Bringing the restaurant home

While dining-out is still considered risky, home delivery of cooked meals is picking pace. In May, food delivery in India rose over 30% as compared to January, when coronavirus was not a wide-spread threat in India, according to market research firm Redseer. This was probably because people are wary of calling their part-time cooks back to work amid the pandemic.

This demand has wooed even the star-hotels in India to try their hands at home delivery. The India arm of JW Marriott, for instance, has partnered with homegrown travel portal MakeMyTrip to facilitate home delivery of its dishes.

“Select Taj Hotels in key cities have been offering gourmet products, bakery hampers as well as wellness hampers from JIVA spa under Hospitality@Home initiative,” said a spokesperson of Indian Hotels, which manages properties of brands such as Taj, Vivanta, and Ginger. “Guests can also order their favourite dishes from iconic Taj restaurants across Mumbai, Delhi, Bengaluru, Chennai, Hyderabad, and Kolkata.”

This trend will provide an additional boost to India’s online food delivery market, which is estimated to grow at over 30% per annum until 2024, by when it will have more than 300 million customers.

Singh of Treehouse also believes that there’s a possibility that restaurants of star-hotels, which are unlikely to resume business any time soon, may start catering home parties and gatherings. 

Riding the feeling

At a time when most of their customers are trapped indoors with not many options for leisure, the Indian arm of the American multinational fast-food chain Burger King is trying to “bring back the lost Friday feeling” by introducing combos that can be home-delivered, Srinivas Adapa, chief marketing officer of Burger King India said.

InstaPizza, which is known for its “desi-fied” and affordable pizzas, has also launched combo meals that are “designed for families to enjoy together,” Jain said. “The incidence of individual meal ordering has gone down since work from home has become the new standard.”

But this feel-good approach might have limited success as the restaurant industry will continue to struggle with a slew of challenges in the coming months, experts believe.

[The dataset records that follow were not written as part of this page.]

## Threonine biosynthesis, aspartate => homoserine => threonine (module M00018, complete in this genome)
1. L-Aspartate <=> 4-Phospho-L-aspartate. ATP + L-Aspartate <=> ADP + 4-Phospho-L-aspartate (R00480, EC 2.7.2.4). Catalysed by aspartate kinase: SSGZ1_1631.
2. 4-Phospho-L-aspartate <=> L-Aspartate 4-semialdehyde. L-Aspartate 4-semialdehyde + Orthophosphate + NADP+ <=> 4-Phospho-L-aspartate + NADPH + H+ (R02291, EC 1.2.1.11). Catalysed by aspartate-semialdehyde dehydrogenase: SSGZ1_0707.
3. L-Aspartate 4-semialdehyde <=> L-Homoserine. L-Homoserine + NAD+ <=> L-Aspartate 4-semialdehyde + NADH + H+ (R01773, EC 1.1.1.3). Catalysed by homoserine dehydrogenase: SSGZ1_0785. Alternatively: L-Homoserine + NADP+ <=> L-Aspartate 4-semialdehyde + NADPH + H+ (R01775, EC 1.1.1.3). Catalysed by homoserine dehydrogenase: SSGZ1_0785.
4. L-Homoserine <=> O-Phospho-L-homoserine. ATP + L-Homoserine <=> ADP + O-Phospho-L-homoserine (R01771, EC 2.7.1.39). Catalysed by homoserine kinase: SSGZ1_0786.
5. O-Phospho-L-homoserine <=> L-Threonine. O-Phospho-L-homoserine + H2O <=> L-Threonine + Orthophosphate (R01466, EC 4.2.3.1). Catalysed by threonine synthase: SSGZ1_0258.

## Leucine biosynthesis, 2-oxoisovalerate => 2-oxoisocaproate (module M00432, complete in this genome)
1. 3-Methyl-2-oxobutanoic acid + Acetyl-CoA <=> alpha-Isopropylmalate. alpha-Isopropylmalate + CoA <=> Acetyl-CoA + 3-Methyl-2-oxobutanoic acid + H2O (R01213, EC 2.3.3.13). Catalysed by 2-isopropylmalate synthase: SSGZ1_1762.
2. alpha-Isopropylmalate <=> (2R,3S)-3-Isopropylmalate. alpha-Isopropylmalate <=> 2-Isopropylmaleate + H2O (R03968, EC 4.2.1.33). Catalysed by 3-isopropylmalate/(R)-2-methylmalate dehydratase large subunit: SSGZ1_1760; 3-isopropylmalate/(R)-2-methylmalate dehydratase small subunit: SSGZ1_1759. Then: (2R,3S)-3-Isopropylmalate <=> 2-Isopropylmaleate + H2O (R04001, EC 4.2.1.33). Catalysed by 3-isopropylmalate/(R)-2-methylmalate dehydratase large subunit: SSGZ1_1760; 3-isopropylmalate/(R)-2-methylmalate dehydratase small subunit: SSGZ1_1759.
3. (2R,3S)-3-Isopropylmalate => 4-Methyl-2-oxopentanoate. (2R,3S)-3-Isopropylmalate + NAD+ <=> (2S)-2-Isopropyl-3-oxosuccinate + NADH + H+ (R04426, EC 1.1.1.85). Catalysed by 3-isopropylmalate dehydrogenase: SSGZ1_1761. Then: 4-Methyl-2-oxopentanoate + CO2 <=> (2S)-2-Isopropyl-3-oxosuccinate (R01652). Non-enzymatic.

## dTDP-L-Rha biosynthesis, Glc-1P => dTDP-L-Rha (module M00793, complete in this genome)
1. D-Glucose 1-phosphate <=> dTDP-glucose. dTTP + D-Glucose 1-phosphate <=> Diphosphate + dTDP-glucose (R02328, EC 2.7.7.24). Catalysed by glucose-1-phosphate thymidylyltransferase: SSGZ1_1152.
2. dTDP-glucose <=> dTDP-4-oxo-6-deoxy-D-glucose. dTDP-glucose <=> dTDP-4-oxo-6-deoxy-D-glucose + H2O (R06513, EC 4.2.1.46). Catalysed by dTDP-glucose 4,6-dehydratase: SSGZ1_1149.
3. dTDP-4-oxo-6-deoxy-D-glucose <=> dTDP-4-dehydro-beta-L-rhamnose (R06514, EC 5.1.3.13). Catalysed by dTDP-4-dehydrorhamnose 3,5-epimerase: SSGZ1_1151.
4. dTDP-4-dehydro-beta-L-rhamnose <=> dTDP-L-rhamnose. dTDP-L-rhamnose + NADP+ <=> dTDP-4-dehydro-beta-L-rhamnose + NADPH + H+ (R02777, EC 1.1.1.133). Catalysed by dTDP-4-dehydrorhamnose reductase: SSGZ1_1148.

## C10-C20 isoprenoid biosynthesis, bacteria (module M00364, complete in this genome)
1. Dimethylallyl diphosphate + Isopentenyl diphosphate <=> Geranyl diphosphate. Dimethylallyl diphosphate + Isopentenyl diphosphate <=> Diphosphate + Geranyl diphosphate (R01658, EC 2.5.1.1). Catalysed by geranylgeranyl diphosphate synthase, type II: SSGZ1_1485.
2. Geranyl diphosphate + Isopentenyl diphosphate <=> trans,trans-Farnesyl diphosphate. Geranyl diphosphate + Isopentenyl diphosphate <=> Diphosphate + trans,trans-Farnesyl diphosphate (R02003, EC 2.5.1.10). Catalysed by geranylgeranyl diphosphate synthase, type II: SSGZ1_1485.
3. trans,trans-Farnesyl diphosphate + Isopentenyl diphosphate <=> Geranylgeranyl diphosphate. trans,trans-Farnesyl diphosphate + Isopentenyl diphosphate <=> Diphosphate + Geranylgeranyl diphosphate (R02061, EC 2.5.1.29). Catalysed by geranylgeranyl diphosphate synthase, type II: SSGZ1_1485.

## Cysteine biosynthesis, serine => cysteine (module M00021, complete in this genome)
1. L-Serine <=> O-Acetyl-L-serine. L-Serine + Acetyl-CoA <=> O-Acetyl-L-serine + CoA (R00586, EC 2.3.1.30). Catalysed by serine O-acetyltransferase: SSGZ1_1740.
2. O-Acetyl-L-serine + Hydrogen sulfide <=> L-Cysteine. O-Acetyl-L-serine + Hydrogen sulfide <=> L-Cysteine + Acetate (R00897, EC 2.5.1.47). Catalysed by cysteine synthase: SSGZ1_0387.

## Lysine biosynthesis, DAP aminotransferase pathway, aspartate => lysine (module M00527, partly present)
1. L-Aspartate <=> 4-Phospho-L-aspartate. Reaction R00480 (SSGZ1_1631), as in step 1 of module M00018.
2. 4-Phospho-L-aspartate <=> L-Aspartate 4-semialdehyde. Reaction R02291 (SSGZ1_0707), as in step 2 of module M00018.
3. L-Aspartate 4-semialdehyde <=> (2S,4S)-4-Hydroxy-2,3,4,5-tetrahydrodipicolinate. L-Aspartate 4-semialdehyde + Pyruvate <=> (2S,4S)-4-Hydroxy-2,3,4,5-tetrahydrodipicolinate + H2O (R10147, EC 4.3.3.7). Catalysed by 4-hydroxy-tetrahydrodipicolinate synthase: SSGZ1_0708.
4. (2S,4S)-4-Hydroxy-2,3,4,5-tetrahydrodipicolinate <=> 2,3,4,5-Tetrahydrodipicolinate. 2,3,4,5-Tetrahydrodipicolinate + NAD+ + H2O <=> (2S,4S)-4-Hydroxy-2,3,4,5-tetrahydrodipicolinate + NADH + H+ (R04198, EC 1.17.1.8). Catalysed by 4-hydroxy-tetrahydrodipicolinate reductase: SSGZ1_0808. Alternatively: 2,3,4,5-Tetrahydrodipicolinate + NADP+ + H2O <=> (2S,4S)-4-Hydroxy-2,3,4,5-tetrahydrodipicolinate + NADPH + H+ (R04199, EC 1.17.1.8). Catalysed by 4-hydroxy-tetrahydrodipicolinate reductase: SSGZ1_0808.
5. 2,3,4,5-Tetrahydrodipicolinate <=> LL-2,6-Diaminoheptanedioate. Reaction R07613. No gene of this genome is placed on this step.
6. LL-2,6-Diaminoheptanedioate <=> meso-2,6-Diaminoheptanedioate. Reaction R02735. No gene of this genome is placed on this step.
7. meso-2,6-Diaminoheptanedioate <=> L-Lysine. meso-2,6-Diaminoheptanedioate <=> L-Lysine + CO2 (R00451, EC 4.1.1.20). Catalysed by diaminopimelate decarboxylase: SSGZ1_1539.

## Shikimate pathway, phosphoenolpyruvate + erythrose-4P => chorismate (module M00022, partly present)
1. Phosphoenolpyruvate + D-Erythrose 4-phosphate <=> 2-Dehydro-3-deoxy-D-arabino-heptonate 7-phosphate. Phosphoenolpyruvate + D-Erythrose 4-phosphate + H2O <=> 2-Dehydro-3-deoxy-D-arabino-heptonate 7-phosphate + Orthophosphate (R01826, EC 2.5.1.54). Catalysed by 3-deoxy-7-phosphoheptulonate synthase: SSGZ1_1105, SSGZ1_1106.
2. 2-Dehydro-3-deoxy-D-arabino-heptonate 7-phosphate <=> 3-Dehydroquinate. 2-Dehydro-3-deoxy-D-arabino-heptonate 7-phosphate <=> 3-Dehydroquinate + Orthophosphate (R03083, EC 4.2.3.4). Catalysed by 3-dehydroquinate synthase: SSGZ1_1108.
3. 3-Dehydroquinate <=> 3-Dehydroshikimate. 3-Dehydroquinate <=> 3-Dehydroshikimate + H2O (R03084, EC 4.2.1.10). Catalysed by 3-dehydroquinate dehydratase I: SSGZ1_1118.
4. 3-Dehydroshikimate <=> Shikimate. Reaction R02413. No gene of this genome is placed on this step.
5. Shikimate <=> Shikimate 3-phosphate. ATP + Shikimate <=> ADP + Shikimate 3-phosphate (R02412, EC 2.7.1.71). Catalysed by shikimate kinase: SSGZ1_0592.
6. Shikimate 3-phosphate <=> 5-O-(1-Carboxyvinyl)-3-phosphoshikimate. Phosphoenolpyruvate + Shikimate 3-phosphate <=> Orthophosphate + 5-O-(1-Carboxyvinyl)-3-phosphoshikimate (R03460, EC 2.5.1.19). Catalysed by 3-phosphoshikimate 1-carboxyvinyltransferase: SSGZ1_0591.
7. 5-O-(1-Carboxyvinyl)-3-phosphoshikimate <=> Chorismate. 5-O-(1-Carboxyvinyl)-3-phosphoshikimate <=> Chorismate + Orthophosphate (R01714, EC 4.2.3.5). Catalysed by chorismate synthase: SSGZ1_1117.

## C5 isoprenoid biosynthesis, mevalonate pathway (module M00095, partly present)
1. Acetyl-CoA <=> Acetoacetyl-CoA. 2 Acetyl-CoA <=> CoA + Acetoacetyl-CoA (R00238, EC 2.3.1.9). Catalysed by acetyl-CoA C-acetyltransferase: SSGZ1_1472.
2. Acetoacetyl-CoA + Acetyl-CoA <=> (S)-3-Hydroxy-3-methylglutaryl-CoA. (S)-3-Hydroxy-3-methylglutaryl-CoA + CoA <=> Acetyl-CoA + H2O + Acetoacetyl-CoA (R01978, EC 2.3.3.10). Catalysed by hydroxymethylglutaryl-CoA synthase: SSGZ1_1473.
3. (S)-3-Hydroxy-3-methylglutaryl-CoA <=> (R)-Mevalonate. Reaction R02082. No gene of this genome is placed on this step.
4. (R)-Mevalonate <=> (R)-5-Phosphomevalonate. ATP + (R)-Mevalonate <=> ADP + (R)-5-Phosphomevalonate (R02245, EC 2.7.1.36). Catalysed by mevalonate kinase: SSGZ1_0265.
5. (R)-5-Phosphomevalonate <=> (R)-5-Diphosphomevalonate. ATP + (R)-5-Phosphomevalonate <=> ADP + (R)-5-Diphosphomevalonate (R03245, EC 2.7.4.2). Catalysed by phosphomevalonate kinase: SSGZ1_0267.
6. (R)-5-Diphosphomevalonate <=> Isopentenyl diphosphate. ATP + (R)-5-Diphosphomevalonate <=> ADP + Orthophosphate + Isopentenyl diphosphate + CO2 (R01121, EC 4.1.1.33). Catalysed by diphosphomevalonate decarboxylase: SSGZ1_0266.
7. Isopentenyl diphosphate <=> Dimethylallyl diphosphate (R01123, EC 5.3.3.2). Catalysed by isopentenyl-diphosphate Delta-isomerase: SSGZ1_0268.

## Ornithine-ammonia cycle (module M00978, partly present)
1. Ammonia <=> L-Glutamine. ATP + L-Glutamate + Ammonia <=> ADP + Orthophosphate + L-Glutamine (R00253, EC 6.3.1.2). Catalysed by glutamine synthetase: SSGZ1_0149.
2. L-Glutamine <=> Carbamoyl phosphate. 2 ATP + L-Glutamine + HCO3- + H2O <=> 2 ADP + Orthophosphate + L-Glutamate + Carbamoyl phosphate (R00575, EC 6.3.5.5). Catalysed by carbamoyl-phosphate synthase large subunit: SSGZ1_0776; carbamoyl-phosphate synthase small subunit: SSGZ1_0775.
3. Carbamoyl phosphate <=> L-Citrulline. Carbamoyl phosphate + L-Ornithine <=> Orthophosphate + L-Citrulline (R01398, EC 2.1.3.3). Catalysed by ornithine carbamoyltransferase: SSGZ1_0617.
4. L-Citrulline <=> N-(L-Arginino)succinate. ATP + L-Citrulline + L-Aspartate <=> AMP + Diphosphate + N-(L-Arginino)succinate (R01954, EC 6.3.4.5). Catalysed by argininosuccinate synthase: SSGZ1_1832.
5. N-(L-Arginino)succinate <=> L-Arginine. N-(L-Arginino)succinate <=> Fumarate + L-Arginine (R01086, EC 4.3.2.1). Catalysed by argininosuccinate lyase: SSGZ1_1831.
6. L-Arginine <=> CO2 + Ammonia. Reaction R13308. No gene of this genome is placed on this step.
blankName (saracardoso/Metabolic_Models): Butanoate metabolism
Organism: Homo sapiens
7 reactions and 18 genes.

1. MAR01436, EC 6.2.1.16
   acetoacetate + ATP + CoA => acetoacetyl-CoA + AMP + PPi  (cytosol)
   Genes: AACS
   Evidence: PMID 4073493 Closed in the default model.

2. MAR01434, EC 2.3.1.9
   acetoacetyl-CoA + CoA <=> 2 acetyl-CoA  (cytosol)
   Genes: ACAT2
   Evidence: PMID 10064897, 10806397, 1121274, 11330060, 15733928, 1679347, 16927236, 17236799, 1735445, 1979337, 3194209, 6131897, 6378901, 7911016, 8241273

3. MAR03163, EC 1.3.99.3
   butyryl-CoA + FAD => crotonyl-CoA + FADH2  (mitochondria)
   Genes: ACAD10 or ACADM or ACADS or ACAD8 or ACAD9 or ACADSB or ACAD11
   Evidence: PMID 13295225, 3597357 Closed in the default model.

4. MAR07709, EC 4.2.1.55
   (R)-3-hydroxybutanoyl-CoA <=> crotonyl-CoA + H2O  (mitochondria)
   Genes: ECHDC2

5. MAR04461, EC 1.1.1.30
   (R)-3-hydroxybutanoate + NAD+ <=> acetoacetate + H+ + NADH  (mitochondria)
   Genes: BDH1 or BDH2
   Evidence: PMID 1639787, 3355176, 3705199, 475768, 719045, 7686368, 8608144, 8679568

6. MAR04604, EC 2.3.3.10
   acetoacetyl-CoA + acetyl-CoA + H2O => CoA + H+ + HMG-CoA  (peroxisome)
   Genes: HMGCS1
   Evidence: PMID 11087424, 11108725, 1358203, 7893153

7. MAR05351, EC 1.1.1.27
   2-hydroxybutyrate + NAD+ <=> 2-oxobutyrate + H+ + NADH  (cytosol)
   Genes: LDHB or UEVLD or LDHC or LDHAL6A or LDHAL6B

Genes: ACAT2, AACS, ACAD10, ACADM, ACADS, ACAD8, ACAD9, ACADSB, ACAD11, BDH1, BDH2, HMGCS1, LDHB, UEVLD, LDHC, LDHAL6A, LDHAL6B, ECHDC2
Pathway: Dioxin degradation - Pseudomonas sp. ML2-2023-6
KEGG pathway psmz00621
Organism: Pseudomonas sp. ML2-2023-6 (Prokaryotes > Bacteria > other Gammaproteobacteria > Pseudomonas)
Only part of this genome's gene assignments is listed here.
Class: Metabolism > Xenobiotics biodegradation and metabolism

Dioxins and dioxin-like compounds, including PCDDs, PCDFs and PCBs, are persistent organic pollutants (POPs) that are resistant to environmental degradation. However, POPs can be degraded by certain microorganisms with acquisition of a novel set of enzymes, such as biphenyl degradation by Paraburkholderia xenovorans LB400 involving four novel enzymes encoded in operon-like structures. DDT, another POP, and carbazol are also known to be degraded in similar pathways.

Reactions
  2-Hydroxy-2,4-pentadienoate => 4-Hydroxy-2-oxopentanoate. 2-Hydroxy-2,4-pentadienoate + H2O <=> 4-Hydroxy-2-oxopentanoate (R02601, EC 4.2.1.80). Catalysed by 2-keto-4-pentenoate hydratase: mhpD (V6L79_17970).
  4-Hydroxy-2-oxopentanoate => Pyruvate + Acetaldehyde. Acetaldehyde + Pyruvate <=> 4-Hydroxy-2-oxopentanoate (R00750, EC 4.1.3.39). Catalysed by 4-hydroxy 2-oxovalerate aldolase: dmpG (V6L79_17980); 4-hydroxy-2-oxovalerate/4-hydroxy-2-oxohexanoate aldolase: dmpG (V6L79_14200).
  Acetaldehyde => Acetyl-CoA. Acetaldehyde + CoA + NAD+ <=> Acetyl-CoA + NADH + H+ (R00228, EC 1.2.1.10). Catalysed by acetaldehyde/propanal dehydrogenase: V6L79_14205.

The biggest one perhaps will be the unavailability of manpower as nearly 70% of the people working at Indian restaurants are migrants from villages and small towns.

India has over 454 million internal migrants, as per Census 2011. In March, when the Indian government announced a nation-wide lockdown, millions of these daily-wagers left cities due to lack of employment. Some experts now believe that about 30% of these migrant workers may never return to cities.

“Before we throw open our premises, it will be very important to enable this migratory staff to travel and return,” said Gurbaxish Singh Kohli, vice-president of the Federation of Hotel and Restaurant Associations of India. “Currently, we are not even sure how many will come back.”

But even in the best-case scenario, Kohli expects restaurant businesses in India to take at least six months to get back to good days.